My model, calculated over 5 years without perpetual growth built-in, assumes a discount rate of 9%, balancing Oshkosh’s debt-light capital structure with its higher equity risk premium. Additionally, to remain conservative and due to rising interest rates compressing M&A, I estimated an organic revenue growth rate of 10%, contrary to Oshkosh’s highly volatile trailing 5Y growth rate of ~50%.
Alpha Spread’s multiples-based relative valuation model more than corroborates my thesis on undervaluation, estimating a relative value of $175.47, representing a 50% undervaluation.
However, due to Alpha Spread’s inability to incorporate recessionary risks and outlier companies Alpha Spread uses their model to skew the valuation skyward.
As such, taking a weighted average of my NPV and Alpha Spread’s relative valuation- with more weight given to my NPV- the fair value of Oshkosh is $107.01, an 18% undervaluation.

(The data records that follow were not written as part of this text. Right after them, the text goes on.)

rxn05375_c0: 10-methyl-dodecanoyl-ACP:malonyl-[acyl-carrier-protein] C-acyltransferase (decarboxylating) | Malonyl-acyl-carrierprotein- + 10-methyl-dodecanoyl-ACP -> CO2 + ACP + 12-methyl-3-oxo-tetra-decanoyl-ACP | cytosol | 2.3.1.0 | ODOSP_RS14945 and ODOSP_RS12660 and ODOSP_RS04440 and ODOSP_RS15095 and ODOSP_RS04845 | -
rxn05376_c0: 12-methyl-3-oxo-tetra-decanoyl-ACP:NADP+ oxidoreductase | NADPH + H+ + 12-methyl-3-oxo-tetra-decanoyl-ACP <-> NADP + 12-methyl-3-hydroxy-tetra-decanoyl-ACP | cytosol | 1.1.1.0 | ODOSP_RS04830 and ODOSP_RS15075 and ODOSP_RS03320 | -
rxn05377_c0: 12-methyl-3-hydroxy-tetra-decanoyl-ACP hydro-lyase | 12-methyl-3-hydroxy-tetra-decanoyl-ACP -> H2O + 12-methyl-trans-tetra-dec-2-enoyl-ACP | cytosol | 4.2.1.0 | - | -
rxn05437_c0: 12-methyl-trans-tetra-dec-2-enoyl-ACP:NAD+ oxidoreductase (A-specific) | NADH + H+ + 12-methyl-trans-tetra-dec-2-enoyl-ACP -> NAD + 12-methyl-tetra-decanoyl-ACP | cytosol | 1.3.1.0 | ODOSP_RS03790 | -
rxn05379_c0: 12-methyl-tetra-decanoyl-ACP:malonyl-[acyl-carrier-protein] C-acyltransferase (decarboxylating) | Malonyl-acyl-carrierprotein- + 12-methyl-tetra-decanoyl-ACP -> CO2 + ACP + 14-methyl-3-oxo-hexa-decanoyl-ACP | cytosol | 2.3.1.0 | ODOSP_RS14945 and ODOSP_RS12660 and ODOSP_RS04440 and ODOSP_RS15095 and ODOSP_RS04845 | -
rxn05380_c0: 14-methyl-3-oxo-hexa-decanoyl-ACP:NADP+ oxidoreductase | NADPH + H+ + 14-methyl-3-oxo-hexa-decanoyl-ACP <-> NADP + 14-methyl-3-hydroxy-hexa-decanoyl-ACP | cytosol | 1.1.1.0 | ODOSP_RS04830 and ODOSP_RS15075 and ODOSP_RS03320 | -
rxn05381_c0: 14-methyl-3-hydroxy-hexa-decanoyl-ACP hydro-lyase | 14-methyl-3-hydroxy-hexa-decanoyl-ACP -> H2O + 14-methyl-trans-hexa-dec-2-enoyl-ACP | cytosol | 4.2.1.0 | - | -
rxn05438_c0: 14-methyl-trans-hexa-dec-2-enoyl-ACP:NAD+ oxidoreductase (A-specific) | NADH + H+ + 14-methyl-trans-hexa-dec-2-enoyl-ACP -> NAD + 14-methyl-hexa-decanoyl-ACP | cytosol | 1.3.1.0 | ODOSP_RS03790 | -
rxn10311_c0: anteisoheptadecanoyl-lipoteichoic acid synthesis (n=24), linked, N-acetylglucosamine substituted | 24 UDP-N-acetylglucosamine + Anteisoheptadecanoyllipoteichoic acid (n=24), linked, unsubstituted <-> 24 UDP + Anteisoheptadecanoyllipoteichoic acid (n=24), linked, N-acetyl-D-glucosamine | cytosol | 2.7.8.- | ODOSP_RS04655 | -
rxn13783_c0: DNA replication | -> DNA replication | cytosol | - | ODOSP_RS16675 and ODOSP_RS05295 and ODOSP_RS05945 and ODOSP_RS15605 and ODOSP_RS10045 and ODOSP_RS00005 and ODOSP_RS03505 and ODOSP_RS12735 and ODOSP_RS00970 and ODOSP_RS18260 and ODOSP_RS03785 and ODOSP_RS14370 and ODOSP_RS03235 and ODOSP_RS03815 and ODOSP_RS05190 and ODOSP_RS12525 and ODOSP_RS14930 and ODOSP_RS01780 and ODOSP_RS05300 and ODOSP_RS05625 and ODOSP_RS13065 | -
rxn12637_c0: aminopeptidase | H2O + gly-asp-L <-> Glycine + L-Aspartate | cytosol | 3.4.13.18 | (ODOSP_RS11645 and ODOSP_RS07260) or ODOSP_RS17355 or (ODOSP_RS02980 and ODOSP_RS04910) | -
rxn12846_c0: Gly-Phe aminopeptidase | H2O + Gly-Phe <-> Glycine + L-Phenylalanine | cytosol | 3.4.11.2 | (ODOSP_RS11645 and ODOSP_RS07260) or ODOSP_RS17355 or (ODOSP_RS02980 and ODOSP_RS04910) | -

Oshkosh Continues to Invest- and Lead- in Speculative Growth Vectors
Central to Oshkosh’s value proposition remains its multisided growth platforms across a variety of secular growth streams. For example, Oshkosh is able to effectively leverage long-term megatrends across electrification, autonomous vehicles, digital manufacturing, etc. through its positioning in fire products, defence, construction, environmental, and last-mile delivery. Moreover, with the latter-described versatile range of sector participation, Oshkosh is able to remain resilient in recessionary times and enable magnified growth during inflationary periods, as demonstrated by their strong Q3 results.

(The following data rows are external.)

# Cardiolipin Biosynthesis CL(22:5(7Z,10Z,13Z,16Z,19Z)/18:0/22:6(4Z,7Z,10Z,13Z,16Z,19Z)/18:4(6Z,9Z,12Z,15Z)) (SMP0239226)

Organism: Homo sapiens
Category: Metabolite Pathway / Metabolic

## Summary
Cardiolipin (CL) is an important component of the inner mitochondrial membrane where it constitutes about 20% of the total lipid composition. It is essential for the optimal function of numerous enzymes that are involved in mitochondrial energy metabolism (Wikipedia). Cardiolipin biosynthesis occurs mainly in the mitochondria, but there also exists an alternative synthesis route for CDP-diacylglycerol that takes place in the endoplasmic reticulum. This second route may supplement this pathway. All membrane-localized enzymes are coloured dark green in the image. First, dihydroxyacetone phosphate (or glycerone phosphate) from glycolysis is used by the cytosolic enzyme glycerol-3-phosphate dehydrogenase [NAD(+)] to synthesize sn-glycerol 3-phosphate. Second, the mitochondrial outer membrane enzyme glycerol-3-phosphate acyltransferase esterifies an acyl-group to the sn-1 position of sn-glycerol 3-phosphate to form 1-acyl-sn-glycerol 3-phosphate (lysophosphatidic acid or LPA). Third, the enzyme 1-acyl-sn-glycerol-3-phosphate acyltransferase converts LPA into phosphatidic acid (PA or 1,2-diacyl-sn-glycerol 3-phosphate) by esterifying an acyl-group to the sn-2 position of the glycerol backbone. PA is then transferred to the inner mitochondrial membrane to continue cardiolipin synthesis. Fourth, magnesium-dependent phosphatidate cytidylyltransferase catalyzes the conversion of PA into CDP-diacylglycerol. Fifth, CDP-diacylglycerol--glycerol-3-phosphate 3-phosphatidyltransferase synthesizes phosphatidylglycerophosphate (PGP). Sixth, phosphatidylglycerophosphatase and protein-tyrosine phosphatase dephosphorylates PGP to form phosphatidylglycerol (PG). Last, cardiolipin synthase catalyzes the synthesis of cardiolipin by transferring a phosphatidyl group from a second CDP-diacylglycerol to PG. It requires a divalent metal cation cofactor.

## Proteins
Glycerol-3-phosphate dehydrogenase [NAD(+)], cytoplasmic (GPD1, P21695); 1-Acyl-sn-glycerol-3-phosphate acyltransferase epsilon (AGPAT5, Q9NUQ2); Phosphatidate cytidylyltransferase 2 (CDS2, O95674); CDP-diacylglycerol--glycerol-3-phosphate 3-phosphatidyltransferase, mitochondrial (PGS1, Q32NB8); Phosphatidylglycerophosphatase and protein-tyrosine phosphatase 1 (PTPMT1, Q8WUK0); Cardiolipin synthase (CRLS1, Q9UJA2); Glycerol-3-phosphate acyltransferase

## Genes in the diagram
GPAM

## Metabolites
CDP-DG(22:5(7Z,10Z,13Z,16Z,19Z)/18:0); Clupanodonoyl-CoA; Coenzyme A; Cytidine monophosphate; Cytidine triphosphate; Dihydroxyacetone phosphate; Glycerol 3-phosphate; Hydrogen Ion; LysoPA(22:5(7Z,10Z,13Z,16Z,19Z)/0:0); NAD; NADH; PA(22:5(7Z,10Z,13Z,16Z,19Z)/18:0); PG(16:0/16:0); PGP(22:5(7Z,10Z,13Z,16Z,19Z)/18:0); Phosphate; Pyrophosphate; Stearoyl-CoA; Water

## Reactions among these elements
1. Dihydroxyacetone phosphate + NADH => Glycerol 3-phosphate + NAD; enzyme: Glycerol-3-phosphate dehydrogenase [NAD(+)], cytoplasmic (GPD1)
2. Clupanodonoyl-CoA + Glycerol 3-phosphate => Coenzyme A + LysoPA(22:5(7Z,10Z,13Z,16Z,19Z)/0:0); enzyme: Glycerol-3-phosphate acyltransferase (GPAM)
3. LysoPA(22:5(7Z,10Z,13Z,16Z,19Z)/0:0) + Stearoyl-CoA => PA(22:5(7Z,10Z,13Z,16Z,19Z)/18:0) + Coenzyme A; enzyme: 1-Acyl-sn-glycerol-3-phosphate acyltransferase epsilon (AGPAT5)
4. Cytidine triphosphate + PA(22:5(7Z,10Z,13Z,16Z,19Z)/18:0) => Pyrophosphate + CDP-DG(22:5(7Z,10Z,13Z,16Z,19Z)/18:0); enzyme: Phosphatidate cytidylyltransferase 2 (CDS2)
5. CDP-DG(22:5(7Z,10Z,13Z,16Z,19Z)/18:0) + Glycerol 3-phosphate => PGP(22:5(7Z,10Z,13Z,16Z,19Z)/18:0) + Cytidine monophosphate; enzyme: CDP-diacylglycerol--glycerol-3-phosphate 3-phosphatidyltransferase, mitochondrial (PGS1)

## References
PMID 16678169, PMID 21173190, PMID 22409430, PMID 18238778, PMID 24549054, PMID 7772607, PMID 14702039, PMID 17974005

This strategic theory is best exemplified by Oshkosh’s $800mn acquisition of aviation and airport equipment manufacturer, Aerotech, which enables stability through market cycles, is expected to support ~$20mn in run-rate synergies by 2026, and ultimately supports additional margin-enhancing opportunities.
Oshkosh’s present value generation is then recycled into an efficient and effective capital deployment strategy, which combines Oshkosh’s commitment to an affordable and flexible cap structure, continued investment in core businesses, the growth of its 1.86% dividend, opportunistic share repurchases, and, of course, inorganic growth through its aggressive M&A strategy. As such, investors can expect a balance of returns and long-run, sustainable growth from Oshkosh.
Wall Street Consensus
Analysts generally agree with my positive view of the company, projecting a 1Y price target of $107.92- a 22.58% increase.

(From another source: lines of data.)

Arginine and proline metabolism in Homo sapiens
Subsystem of Generic genome-scale metabolic model of Homo sapiens (vttresearch/Comp2GPR), a genome-scale metabolic model of Homo sapiens. It holds 58 reactions and 46 genes.
The model file names no subsystems; reactions are grouped by the subsystem or pathway that their identifiers have in BiGG, VMH, KEGG or MetaCyc.

reaction | equation | compartment | EC | gene rule | PMID
MAR00442: D-Proline Oxidase, Perixosomal | D-proline + FAD → 1-pyrroline-2-carboxylate + FADH2 + H+ | peroxisome | 1.4.3.3 | DAO | 16141519
MAR01523: N4-Acetylaminobutanal:NAD+ Oxidoreductase, Mitochondrial | H2O + N4-acetylaminobutanal + NAD+ → 4-acetamidobutanoate + 2 H+ + NADH | mitochondria | 1.2.1.88 | ALDH2 or ALDH1B1 or ALDH4A1 | -
MAR01649: prolyl 4-hydroxylase (AKG) | AKG + O2 + proline → CO2 + succinate + trans-4-hydroxy-L-proline | endoplasmic reticulum | 1.14.11.2 | (P4HA1 and P4HB) or (P4HA2 and P4HB) | 12714038, 2543975, 3034602
MAR02023: L-Arginine, NADPH:Oxygen Oxidoreductase (Nitric-Oxide-Forming) | arginine + 2 NADPH + 2 O2 → citrulline + 2 H2O + 2 NADP+ + NO | cytosol | 1.14.13.39 | NOS2 or NOS1 or NOS3 | 11125020, 7515853
MAR03811: L-Citrulline:L-aspartate ligase (AMP-forming) | aspartate + ATP + citrulline → AMP + argininosuccinate + H+ + PPi | cytosol | 6.3.4.5 | ASS1 | 12055339, 518841, 6194510, 650761, 652976, 7776957
MAR03813: 2-(Nomega-L-arginino)succinate arginine-lyase (fumarate-forming) | arginine + fumarate ⇌ argininosuccinate | cytosol | 4.3.2.1 | ASL | 11092456, 12055339
MAR03832: L-Arginine iminohydrolase | arginine + H2O → citrulline + H+ + NH3 | cytosol | 3.5.3.6 | - | -
MAR04034: HCO3-:L-glutamine amido-ligase (ADP-forming, carbamate-phosphorylating) | 2 ATP + glutamine + H2O + HCO3- → 2 ADP + carbamoyl-phosphate + glutamate + 2 H+ + Pi | cytosol | 6.3.5.5 | CAD | 2472341, 29209, 8089153
MAR04073: adenosylmethionine decarboxylase (SAM) | H+ + SAM → CO2 + S-adenosylmethioninamine | cytosol | 4.1.1.50 | AMD1 | 1764068
MAR04075: S-adenosylmethioninamine:putrescine 3-aminopropyltransferase | putrescine + S-adenosylmethioninamine → 5-methylthioadenosine + H+ + spermidine | cytosol | 2.5.1.16 | SRM | 2730590, 3109311
MAR05384: S-methyl-5'-thioadenosine:phosphate S-methyl-5-thio-alpha-D-ribosyl-transferase | 5-methylthioadenosine + Pi → adenine + methylthioribose-1p | cytosol | 2.4.2.28 | MTAP | 1903946, 415762, 5378381, 7732755
MAR05385: 5-methylthio-5-deoxy-D-ribose-1-phosphate ketol-isomerase | methylthioribose-1p → S-methyl-5-thio-D-ribulose-1-phosphate | cytosol | 5.3.1.23 | MRI1 | -
MAR05386: S-methyl-5-thio-D-ribulose-1-phosphate hydro-lyase | S-methyl-5-thio-D-ribulose-1-phosphate → 2,3-diketo-5-methylthiopentyl-1-phosphate + H2O | cytosol | 4.2.1.109 | APIP | -
MAR00251: 2, 3-Diketo-5-Methylthio-1-Phosphopentane Degradation Reaction | 2,3-diketo-5-methylthiopentyl-1-phosphate + H2O + O2 → 4-methylthio-2-oxobutanoic acid + formate + 2 H+ + Pi | cytosol | - | - | 2543672
MAR08607: 4-methylthio-2-oxobutanoic acid to glutamate conversion | 4-methylthio-2-oxobutanoic acid + glutamine + 2 H+ → glutamate + methionine | cytosol | - | - | -
MAR05387: Acireductone Synthase | 2,3-diketo-5-methylthiopentyl-1-phosphate + H2O → 1,2-dihydroxy-5-(methylthio)pent-1-en-3-one + Pi | cytosol | 3.1.3.77 | ENOPH1 | 21749716
MAR05389: Acireductone Dixoygenase 1 | 1,2-dihydroxy-5-(methylthio)pent-1-en-3-one + O2 → 4-methylthio-2-oxobutanoic acid + formate + 2 H+ | cytosol | 1.13.11.54 | ADI1 | 21749716
MAR06938: diamine N-acetyltransferase (N1-acetylspermidine) | CoA + H+ + N1-acetylspermidine ⇌ acetyl-CoA + spermidine | cytosol | 2.3.1.57 | SAT1 or SAT2 | 10978316
MAR06940: N8-acetylspermidine to spermidine conversion | CoA + H+ + N8-acetylspermidine ⇌ acetyl-CoA + spermidine | cytosol | - | - | -
MAR08603: acetyl-CoA:putrescine N-acetyltransferase | acetyl-CoA + putrescine → CoA + H+ + N-acetylputrescine | cytosol | 2.3.1.57 | SAT1 or SAT2 | -
MAR08604: N-Acetylputrescine:oxygen oxidoreductase(deaminating)(flavin-containing) | H2O + N-acetylputrescine + O2 → H+ + H2O2 + N4-acetylaminobutanal + NH3 | cytosol | 1.4.3.4 | AOC1 or MAOB or AOC3 or AOC2 or MAOA | -
MAR08605: N4-Acetylaminobutanal:NAD+ oxidoreductase | H2O + N4-acetylaminobutanal + NAD+ → 4-acetamidobutanoate + 2 H+ + NADH | cytosol | 1.2.1.3 | ALDH3A2 or ALDH2 or ALDH1B1 or ALDH9A1 or ALDH7A1 | -
MAR04190: L-arginine,NADPH:oxygen oxidoreductase (N-(omega)-hydroxyarginine-forming) | arginine + H+ + NADPH + O2 ⇌ H2O + N-(omega)-hydroxyarginine + NADP+ | cytosol | 1.14.13.39 | NOS2 or NOS1 or NOS3 | 11125020, 7515853
MAR03993: N-(omega)-Hydroxyarginine,NADPH:oxygen oxidoreductase (nitric-oxide-forming) | 2 N-(omega)-hydroxyarginine + NADPH + 2 O2 → 2 citrulline + H+ + 2 H2O + NADP+ + 2 NO | cytosol | 1.14.13.39 | NOS2 or NOS1 or NOS3 | -
MAR04191: L-arginine carboxy-lyase (agmatine-forming) | arginine + H+ → agmatine + CO2 | mitochondria | 4.1.1.19 | - | 10800966, 14738999
MAR04424: Agmatine amidinohydrolase | agmatine + H2O → putrescine + urea | mitochondria | 3.5.3.11 | AGMAT | 11804860, 14648699
MAR04285: succinate-semialdehyde:NAD+ oxidoreductase | H2O + NAD+ + succinate semialdehyde → 2 H+ + NADH + succinate | mitochondria | 1.2.1.24, 1.2.1.16 | ALDH5A1 | 3190233, 656447, 7616245, 7814412
MAR04287: succinate-semialdehyde:NADP+ oxidoreductase | H2O + NADP+ + succinate semialdehyde → 2 H+ + NADPH + succinate | mitochondria | 1.2.1.16 | - | 4066712, 7814412
MAR04688: 4-aminobutanal:NAD+ 1-oxidoreductase | 4-aminobutanal + H2O + NAD+ → 4-aminobutyrate + 2 H+ + NADH | mitochondria | 1.2.1.3, 1.2.1.19 | ALDH3A2 or ALDH2 or ALDH1B1 or ALDH9A1 or ALDH7A1 | 2925663, 8155713, 8269919, 8786138, 9417993
MAR06939: diamine N-acetyltransferase (N1-acetylspermidine) | CoA + H+ + N1-acetylspermidine ⇌ acetyl-CoA + spermidine | peroxisome | 2.3.1.57 | SAT1 or SAT2 | 10978316
MAR06958: N1-acetylspermine:oxygen oxidoreductase (3-acetamidopropanal-forming) | H2O + N1-acetylspermine + O2 → acetamidopropanal + H2O2 + spermidine | cytosol | 1.5.3.13, 1.5.3.16 | SMOX or PAOX | 11454677, 9359869, 9359869, 11454677, 11454677, 9359869, 11454677, 9359869, 11454677, 9359869, 11454677, 9359869, 9359869, 11454677, 11454677, 9359869, 9359869, 11454677, 11454677, 9359869
MAR06961: N1-acetylspermidine:oxygen oxidoreductase (3-acetamidopropanal-forming) | H2O + N1-acetylspermidine + O2 → acetamidopropanal + H2O2 + putrescine | cytosol | 1.5.3.13, 1.5.3.16 | SMOX or PAOX | 11454677, 9359869, 11454677, 9359869, 9359869, 11454677, 11454677, 9359869, 9359869, 11454677, 11454677, 9359869, 11454677, 9359869, 11454677, 9359869, 9359869, 11454677, 11454677, 9359869
MAR08606: Putrescine:oxygen oxidoreductase (deaminating) | H2O + O2 + putrescine → 4-aminobutanal + H+ + H2O2 + NH3 | cytosol | 1.4.3.22 | AOC1 or AOC2 | -
MAR04689: 4-aminobutanal:NAD+ 1-oxidoreductase | 4-aminobutanal + H2O + NAD+ → 4-aminobutyrate + 2 H+ + NADH | cytosol | 1.2.1.19 | ALDH9A1 | -
MAR07193: Hydrolysis of Glycylproline | H2O + L-Prolinylglycine → glycine + proline | cytosol | 3.4.13.9 | PEPD | 15552267
MAR04776: L-Proline,2-oxoglutarate:oxygen oxidoreductase (4-hydroxylating) | AKG + O2 + proline → CO2 + succinate + trans-4-hydroxy-L-proline | cytosol | 1.14.11.2 | P4HA2 or P4HA1 or P4HA3 | -
MAR04778: trans-4-Hydroxy-L-proline:NAD+ 5-oxidoreductase | NAD+ + trans-4-hydroxy-L-proline → 2 H+ + L-1-pyrroline-3-hydroxy-5-carboxylate + NADH | cytosol | 1.5.1.2 | PYCR1 or PYCR3 or PYCR2 | 12514185, 3768405, 6250440, 675382
MAR04780: trans-4-Hydroxy-L-proline:NADP+ 5-oxidoreductase | NADP+ + trans-4-hydroxy-L-proline → 2 H+ + L-1-pyrroline-3-hydroxy-5-carboxylate + NADPH | cytosol | 1.5.1.2 | PYCR1 or PYCR3 or PYCR2 | 12514185, 3768405, 6250440, 675382
MAR08610: L-proline:(acceptor) oxidoreductase | FAD + proline → 1-pyrroline-5-carboxylate + FADH2 + H+ | cytosol | 1.5.5.2 | PRODH2 | -
MAR03819: aldehyde dehydrogenase (1-pyrroline-5-carboxylate) | 1-pyrroline-5-carboxylate + H+ + H2O ⇌ L-glutamate 5-semialdehyde | cytosol | 1.2.1.88 | ALDH4A1 | -
MAR03833: L-Proline:NADP+ 5-oxidoreductase | 1-pyrroline-5-carboxylate + 2 H+ + NADPH → NADP+ + proline | cytosol | 1.5.1.2 | PYCR3 or PYCR2 | 12514185, 2722838, 3768405, 6250440
MAR03835: L-Proline:NAD+ 5-oxidoreductase | 1-pyrroline-5-carboxylate + 2 H+ + NADH → NAD+ + proline | cytosol | 1.5.1.2 | PYCR3 or PYCR2 | 12376638, 12514185, 16730026, 3768405, 6250440, 9003320
MAR08216: transport of digalactosylceramide (cytosol to lysosome) | digalactosylceramide [cytosol] ⇌ digalactosylceramide [lysosome] | several | - | - | -
MAR08425: N2-Acetyl-L-ornithine amidohydrolase | H2O + N-acetylornithine ⇌ acetate + ornithine | cytosol | 3.5.1.14 | ACY1 | -
MAR08648: arylacetamide deacetylase (ecgonine-methyl ester) | ecgonine-methyl ester + H2O → ecgonine + H+ + methanol | endoplasmic reticulum | 3.1.1.3 | AADAC | -
MAR08652: glucose-6-phosphatase (carbamoyl-phosphate) | carbamoyl-phosphate + glucose → CO2 + glucose-6-phosphate + NH3 | endoplasmic reticulum | 3.1.3.9 | G6PC2 | -
MAR11399: L-Erythro-4-Hydroxyglutamate:2-Oxoglutarate Aminotransferase | AKG + L-erythro-4-hydroxyglutamate → 4-hydroxy-2-oxoglutarate + glutamate | cytosol | 2.6.1.1 | GOT1 | 13948827
MAR03837: L-Proline:NAD+ 5-oxidoreductase | 1-pyrroline-5-carboxylate + 2 H+ + NADH → NAD+ + proline | mitochondria | 1.5.1.2 | PYCR1 or PYCR2 | -
MAR04777: L-Proline,2-oxoglutarate:oxygen oxidoreductase (4-hydroxylating) | AKG + O2 + proline → CO2 + succinate + trans-4-hydroxy-L-proline | mitochondria | 1.14.11.2 | P4HA2 or P4HA1 or P4HA3 | -
MAR04779: trans-4-Hydroxy-L-proline:NAD+ 5-oxidoreductase | NAD+ + trans-4-hydroxy-L-proline → 2 H+ + L-1-pyrroline-3-hydroxy-5-carboxylate + NADH | mitochondria | 1.5.1.2 | PYCR1 or PYCR3 or PYCR2 | 12514185, 3768405, 6250440, 675382
MAR04784: L-1-pyrroline-3-hydroxy-5-carboxylate:NAD+ oxidoreductase | 2 H2O + L-1-pyrroline-3-hydroxy-5-carboxylate + NAD+ → H+ + L-erythro-4-hydroxyglutamate + NADH | mitochondria | 1.2.1.88 | ALDH4A1 | 1286669, 15535970, 2211729
MAR04786: L-erythro-4-hydroxyglutamate:2-oxoglutarate aminotransferase | AKG + L-erythro-4-hydroxyglutamate → 4-hydroxy-2-oxoglutarate + glutamate | mitochondria | 2.6.1.1, 2.6.1.23 | GOT1 or GOT2 | -
MAR08097: L-erythro-4-Hydroxyglutamate:NAD+ oxidoreductase | 2 H+ + L-erythro-4-hydroxyglutamate + NADH ⇌ H2O + L-4-hydroxyglutamate semialdehyde + NAD+ | mitochondria | 1.2.1.88 | ALDH4A1 | -
MAR08096: aldehyde dehydrogenase (L-1-pyrroline-3-hydroxy-5-carboxylate) | H+ + H2O + L-1-pyrroline-3-hydroxy-5-carboxylate ⇌ L-4-hydroxyglutamate semialdehyde | mitochondria | 1.2.1.88 | ALDH4A1 | -
MAR04785: L-1-pyrroline-3-hydroxy-5-carboxylate:NADP+ oxidoreductase | 2 H2O + L-1-pyrroline-3-hydroxy-5-carboxylate + NADP+ → H+ + L-erythro-4-hydroxyglutamate + NADPH | mitochondria | 1.2.1.88 | ALDH4A1 | 1286669, 2211729
MAR04781: trans-4-Hydroxy-L-proline:NADP+ 5-oxidoreductase | NADP+ + trans-4-hydroxy-L-proline → 2 H+ + L-1-pyrroline-3-hydroxy-5-carboxylate + NADPH | mitochondria | 1.5.1.2 | PYCR1 or PYCR3 or PYCR2 | 12514185, 3768405, 6250440, 675382
MAR08611: L-proline:(acceptor) oxidoreductase | FAD + proline → 1-pyrroline-5-carboxylate + FADH2 + H+ | mitochondria | 1.5.5.2 | PRODH or PRODH2 | 18506409
MAR08609: L-Proline:NADP+ 5-oxidoreductase | 1-pyrroline-5-carboxylate + 2 H+ + NADPH → NADP+ + proline | mitochondria | 1.5.1.2 | PYCR1 or PYCR2 | -

Genes: DAO, ALDH2, ALDH1B1, ALDH4A1, P4HA1, P4HB, P4HA2, NOS2, NOS1, NOS3, ASS1, ASL, PYCR3, PYCR2, PYCR1, CAD, AMD1, SRM, ALDH5A1, AGMAT, ALDH3A2, ALDH9A1, ALDH7A1, P4HA3, GOT1, GOT2, MTAP, MRI1, APIP, ENOPH1, ADI1, SAT1, SAT2, SMOX, PAOX, PEPD, ACY1, AOC1, MAOB, AOC3, AOC2, MAOA, PRODH2, PRODH, AADAC, G6PC2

Even at the minimum projected price target, analysts estimate a price of $89.00- a 1.09% return enhanced by the company’s dividend program.
I believe this reflects Wall Street’s opinion that the market has generally underpriced Oshkosh’s operational capabilities and resilience.
Risks & Challenges
Sticky Interest Rates May Inhibit Growth
Although, as demonstrated by the company’s Q3 earnings, Oshkosh has successfully navigated many of the headwinds associated with rising interest rates and continues to maintain low debt, Oshkosh may see reduced growth if rates remain high. Principally, this idea concerns Oshkosh’s M&A orientation, with debt-financed deals increasingly costly. Moreover, although Oshkosh operates in relatively inelastic sectors, many of Oshkosh’s consumers may downsize or opt for repairing existing equipment over purchasing newer products from Oshkosh.
Involvement Across an Array of Industries May Increase Compliance Costs
A key strength of Oshkosh derives from its sheer revenue diversity, and ability to balance growth and resilience efficaciously. However, with operations across such a wide variety of industries, Oshkosh may be forced to contend with ever-evolving regulatory circumstances, thus increasing compliance costs and the potential for litigation. Oshkosh currently adjusts to these risks by operating different sectors wholly through its more specialized subsidiaries with experience in the field but nonetheless exposes itself to a greater number of regulatory risks.
Conclusion
Looking forward, Oshkosh maintains a strong operational structure, well-supported by fundamental financials and potential for investor returns.